A pooled Cell Painting CRISPR screening platform enables de novo inference of gene function by self-supervised deep learning
Srinivasan Sivanandan, Bobby Leitmann, Eric Lubeck, Mohammad M. Sultan, Panagiotis Stanitsas, Navpreet Ranu, Alexis Ewer, Jordan E. Mancuso, Zachary F. Phillips, Albert M. Kim, John W. Bisognano, John Cesarek, Fiorella Ruggiu, David Feldman, Daphne Koller, Eilon Sharon, Ajamete Kaykas, Max R. Salick, Ci Chu
Abstract
Pooled CRISPR screening enables large-scale interrogation of gene functions but typically measures simple phenotypes such as fitness.
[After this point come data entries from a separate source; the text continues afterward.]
158. 5'-nucleotidase (UMP), mitochondrial, EC 3.1.3.5
   h2o + ump(2-) => phosphate + uridine  (mitochondrion)
   Genes: Nt5m

159. 5'-nucleotidase (CMP), extracellular, EC 3.1.3.5, 3.1.3.91
   h2o + cmp c9h12n3o8p => cytidine + phosphate  (extracellular space)
   Genes: Nt5e or Nt5c

160. 5'-nucleotidase (AMP), EC 3.1.3.5
   amp c10h12n5o7p + h2o => phosphate + adenosine  (cytosol)
   Genes: Nt5c2 or Nt5c1b or Nt5c or Nt5c1a or Nt5c3a

161. adenosine kinase, EC 2.7.1.20, 2.7.1.74
   atp c10h12n5o13p3 + adenosine => amp c10h12n5o7p + H+ + adp c10h12n5o10p2  (cytosol)
   Genes: Adk

162. 5'-nucleotidase (AMP), extracellular, EC 3.1.3.5
   h2o + amp c10h12n5o7p => adenosine + phosphate  (extracellular space)
   Genes: Nt5e or Nt5c

163. nucleoside-triphosphatase (GTP), EC 3.6.1.15, 3.6.1.5, 3.6.5.1
   h2o + gtp c10h12n5o14p3 => H+ + phosphate + gdp c10h12n5o11p2  (extracellular space)
   Genes: Cant1 or Entpd1 or Entpd8 or Entpd3 or Ntpcr

164. sulfate adenylyltransferase, EC 2.7.7.4
   atp c10h12n5o13p3 + H+ + sulfate => diphosphate + adenosine 5'-phosphosulfate  (cytosol)
   Genes: Papss2 or LOC100762413

165. adenylyl-sulfate kinase, EC 2.7.1.25
   atp c10h12n5o13p3 + adenosine 5'-phosphosulfate => H+ + adp c10h12n5o10p2 + 3'-phosphoadenosine 5'-phosphosulfate; (2r,3s,4r,5r)-5-(6-amino-9h-purin-9-yl)-4-hydroxy-2-({[(sulfonatooxy)phosphinato]oxy}methyl)oxolan-3-yl phosphate  (cytosol)
   Genes: Papss2 or LOC100762413

166. sulfate adenylyltransferase, nuclear, EC 2.7.7.4
   H+ + atp c10h12n5o13p3 + sulfate => diphosphate + 5'-adenylyl sulfate(2-)  (nucleus)
   Genes: LOC100762413 or Papss2

167. adenylyl-sulfate kinase, nuclear, EC 2.7.1.25
   atp c10h12n5o13p3 + 5'-adenylyl sulfate(2-) => H+ + adp c10h12n5o10p2 + 3'-phosphoadenosine 5'-phosphosulfate; (2r,3s,4r,5r)-5-(6-amino-9h-purin-9-yl)-4-hydroxy-2-({[(sulfonatooxy)phosphinato]oxy}methyl)oxolan-3-yl phosphate  (nucleus)
   Genes: LOC100762413 or Papss2

168. thymidine kinase (ATP:thymidine), EC 2.7.1.145, 2.7.1.21
   atp c10h12n5o13p3 + thymidine c10h14n2o5 => H+ + adp c10h12n5o10p2 + dtmp c10h13n2o8p  (cytosol)
   Genes: Tk2 or Tk1

169. thymidine kinase (ATP:thymidine), EC 2.7.1.145, 2.7.1.21
   atp c10h12n5o13p3 + thymidine c10h14n2o5 => H+ + adp c10h12n5o10p2 + dtmp c10h13n2o8p  (mitochondrion)
   Genes: Tk2

170. UDP-D-glucuronate decarboxylase, Golgi apparatus, EC 4.1.1.35
   H+ + udp-d-glucuronate => udp-d-xylose + co2  (Golgi apparatus)
   Genes: Uxs1

171. UMP Kinase, mitochondrial, EC 2.7.4.14, 2.7.4.22, 2.7.4.4
   atp c10h12n5o13p3 + ump(2-) <=> adp c10h12n5o10p2 + UDP  (mitochondrion)
   Genes: Cmpk2

172. deoxyuridine kinase (ATP:Deoxyuridine), mitochondrial, EC 2.7.1.145, 2.7.1.21
   atp c10h12n5o13p3 + deoxyuridine => H+ + adp c10h12n5o10p2 + dump c9h11n2o8p  (mitochondrion)
   Genes: Tk2

173. 5'-nucleotidase (dUMP),mitochondrial, EC 3.1.3.5, 3.1.3.89
   h2o + dump c9h11n2o8p => phosphate + deoxyuridine  (mitochondrion)
   Genes: Nt5m

174. uridylate kinase (dUMP), mitochondrial, EC 2.7.4.13, 2.7.4.4, 2.7.4.9
   atp c10h12n5o13p3 + dump c9h11n2o8p <=> adp c10h12n5o10p2 + dudp c9h11n2o11p2  (mitochondrion)
   Genes: Cmpk2 or Dtymk

175. nucleoside-diphosphate kinase (ATP:dUDP), mitochondrial, EC 2.7.4.6
   atp c10h12n5o13p3 + dudp c9h11n2o11p2 <=> adp c10h12n5o10p2 + dutp c9h11n2o14p3  (mitochondrion)
   Genes: Nme6 or Nme4 or Nme3

176. dUTP diphosphatase, EC 3.6.1.-, 3.6.1.23, 3.6.1.9
   h2o + dutp c9h11n2o14p3 => H+ + diphosphate + dump c9h11n2o8p  (mitochondrion)
   Genes: Dut or Itpa

177. nucleoside-diphosphate kinase (ATP:IDP), EC 2.7.4.6
   atp c10h12n5o13p3 + idp c10h11n4o11p2 <=> adp c10h12n5o10p2 + itp c10h11n4o14p3  (cytosol)
   Genes: LOC100765627 or Nme7 or Nme3 or Ak9

178. uridine kinase (ITP:Uridine), EC 2.7.1.48
   itp c10h11n4o14p3 + uridine => H+ + idp c10h11n4o11p2 + ump c9h11n2o9p  (cytosol)
   Genes: Uck1 or Uck2

Genes: Cmpk1, Ak1, Ak5, Ak7, Ak8, Ak9, LOC100774576, Ak2, Ak3, LOC100774512, Ak4, Adcy1, Adcy2, Adcy3, Adcy4, Adcy5, Adcy6, Adcy7, Adcy9, Adcy10, LOC113837458, Adk, Nudt5, Adprm, Papss2, LOC100762413, Adsl, Adss2, Adss1, Ampd2, Ampd1, Ampd3, Entpd3, Entpd2, Entpd5, Entpd1, Entpd6, Entpd8, Bpnt1, Ctps1, Ctps2, Uck1, Uck2, Cmpk2, Ada, Dctpp1, Tk2, Dck, Guk1, Dguok, Dnph1, Dtymk, Tk1, Dut, Itpa, Gmpr2, Gmpr, Gmps, LOC100750501, Npr1, Gucy2d, LOC100755503, Gucy2c, Npr2, Npr3, Gucy1a2, Gucy1a1, Gucy1b1, LOC100752832, LOC100766101, Polr3b, Ripor1, Polr2b, Polr3e, Polr1h, Polr1a, Tut7, LOC100773010, Polr2e, Polrmt, Polr2f, Polr2c, LOC100765719, Polr3g, Papolg, Polr3gl, Polr1b, Polr3f, Tut4, Polr1e, Polr2d, Polr2k, Polr3a, Tut1, LOC100765374, Polr2h, Tent2, Polr2g, Polr3d, Polr1c, LOC100761930, Nqo1, Polr2a, Polr3c, Polr1d, Papolb, Pnpt1, Rad1, Rad9a, Trex2, Trex1, Impdh1, Impdh2, Nudt16, LOC100769259, Cant1, Entpd4, LOC100765627, Nme7, Nme3, Nme6, Nme4, LOC100765914, Nt5c2, Nt5c, Nt5c1b, Nt5c1a, Nt5c3a, Nt5e, Nt5m, Ntpcr, Pde1b, Pde2a, Pde10a, Pde7b, Pde4d, Pde8b, LOC100756511, Pde4a, Pde8a, Pde7a, Pde1a, Pde4c, Pde3a, Pde4b, Pde1c, Pde3b, Pde5a, Pde9a, Pde6b, Pde6a, Pde6c, Pde6g, Pde6d, Pnp, Uckl1, Rrm1, Rrm2b, Rrm2, Tyms, Txnrd1, Txnrd3, Uxs1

High-content methods like Perturb-seq extend dimensionality to transcriptomics but are costly and limited in scope. Optical pooled screening (OPS) combines pooled CRISPR screening with imaging to yield scalable, information-rich readouts, yet existing implementations remain pathway-specific. Here we describe an OPS-compatible Cell Painting platform that enables hypothesis-free reverse genetic screening through multiplexed morphological profiling. We validate this technique using a well-defined morphological gene set, compare classical image analysis to self-supervised learning methods using a mechanism-of-action library, and perform discovery screening with a druggable genome library. By combining rich morphological data with deep learning, gene networks emerge without the need for target-specific biomarkers, leading to unbiased discovery of gene functions. Sivanandan, Leitmann, and colleagues present the CellPaint-POSH platform, which combines pooled CRISPR screening with Cell Painting. Using self-supervised deep learning on cell images, the method enables discovery of gene function and biological networks.